Flea: ‘There are so many groups already in America, I can’t say whether Fishbone, we and others are the top of an iceberg.’

Anthony: ‘Yeah, if there already is a Hollywood or American scene of comparable groups, then it’s widely spread and difficult to be seen as a coherent whole. Elements of our music suddenly turn up, so… And in foreign countries… A band like the Urban Dance Squad has gathered very American elements like rap, funk and American rock & roll with an own taste to it, because their life experience comes from an other country. The environment and social electricity in America has a lot to do with why we sound like we do. The Squad sounds very good, but to me absolutely Dutch. Whether I can define that? Hmm, it’s not the vocals, for that matter they could’ve been from the Bronx. I don’t know, it’s a feeling.’

Flea: ‘The singer of our opening act in Eindhoven was really funny (Go-Gorillas, MvS), backstage he was speaking Dutch, like: Jeutebreutebietenjietebietbiet, or something, and on stage it was: Yo! How’s everybody doin’, yo, havin’ a good time? And then again: broetnbietnsploetn.’

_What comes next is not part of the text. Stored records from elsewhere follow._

# PD231039

Organism: Homo sapiens
Source: Probes & Drugs

Targets (6):
- KDM4E (lysine demethylase 4E): biochemical pActivity 4.55
- KMT2A (lysine methyltransferase 2A): biochemical pActivity 4.75
- MAPT (microtubule associated protein tau): biochemical pActivity 4.88
- MEN1 (menin 1): biochemical pActivity 4.75
- RORC (RAR related orphan receptor C): biochemical pActivity 5.72
- SKA: biochemical pActivity 5.6
Organism: Homo sapiens
Source: Gene Ontology annotations
Aspect: cellular component
Evidence codes: IBA biological aspect of ancestor; IDA direct assay; IEA electronic annotation; IMP mutant phenotype; ISS sequence or structural similarity; NAS non-traceable author statement

Genes annotated directly (17):
- B2M (beta-2-microglobulin): part of, IBA
- CD74 (CD74 molecule): part of, ISS; IEA
- HLA-DMA: part of, IDA PMID:22247549; IDA PMID:22733780; IDA PMID:7606781; IEA; 1 more
- HLA-DMB: part of, IDA PMID:22247549; IDA PMID:22733780; IDA PMID:7606781; IEA; 1 more
- HLA-DOA: part of, IDA PMID:22733780; IEA; IBA
- HLA-DOB: part of, IDA PMID:22733780; IEA; IBA
- HLA-DPA1: part of, IDA PMID:20356827; IEA; IBA
- HLA-DPB1: part of, IDA PMID:20356827; IEA; IBA
- HLA-DQA1: part of, IEA; IBA; ISS PMID:20356827
- HLA-DQA2: part of, IEA; IBA
- HLA-DQB1: part of, IEA; IBA; ISS PMID:20356827
- HLA-DQB2: part of, NAS PMID:2564844; IEA; IBA
- HLA-DRA: part of, IDA PMID:1448172; IDA PMID:21502329; IDA PMID:22733780; IDA PMID:7477400; 4 more
- HLA-DRB1: part of, IDA PMID:1448172; IDA PMID:21502329; IDA PMID:22733780; IDA PMID:7477400; 4 more
- HLA-DRB3: part of, IEA; IBA; ISS PMID:20356827
- HLA-DRB4: part of, IEA; IBA
- HLA-DRB5: part of, IEA; IBA; ISS PMID:20356827

GO term: MHC class II protein complex
A transmembrane protein complex composed of an MHC class II alpha and MHC class II beta chain, and with or without a bound peptide or polysaccharide antigen.
Identifier: GO:0042613
Parent terms: is a MHC protein complex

Are cities like Utrecht and Eindhoven inspiring?
Anthony: ‘On tour? When I was on tour, for me those cities represented very peaceful communities, with a very relaxed feeling. I can even say they’re some of my favorite cities. Lowly small places, where you can go out normally without a lot of pressure. Worries disappear quickly, if you hang around there for a while. After New York, Los Angeles, London and Paris, those cities were almost some kind of resort. A tranquillizer…I am trying to think about whether a specific tour experience ended up in a song… Anyway, I just want to say that where you live isn’t the only relevant influence on your music. Look at Urban Dane Squad, look at George Clinton, who lives in a tiny farmer town, Brooklyn, Michigan. He does create the most rocking urban funk sounds that mankind could ever hear, so… Okay, of course he spends a lot of time in Detroit, that’s pretty near. Still: it’s just what you concentrate on.’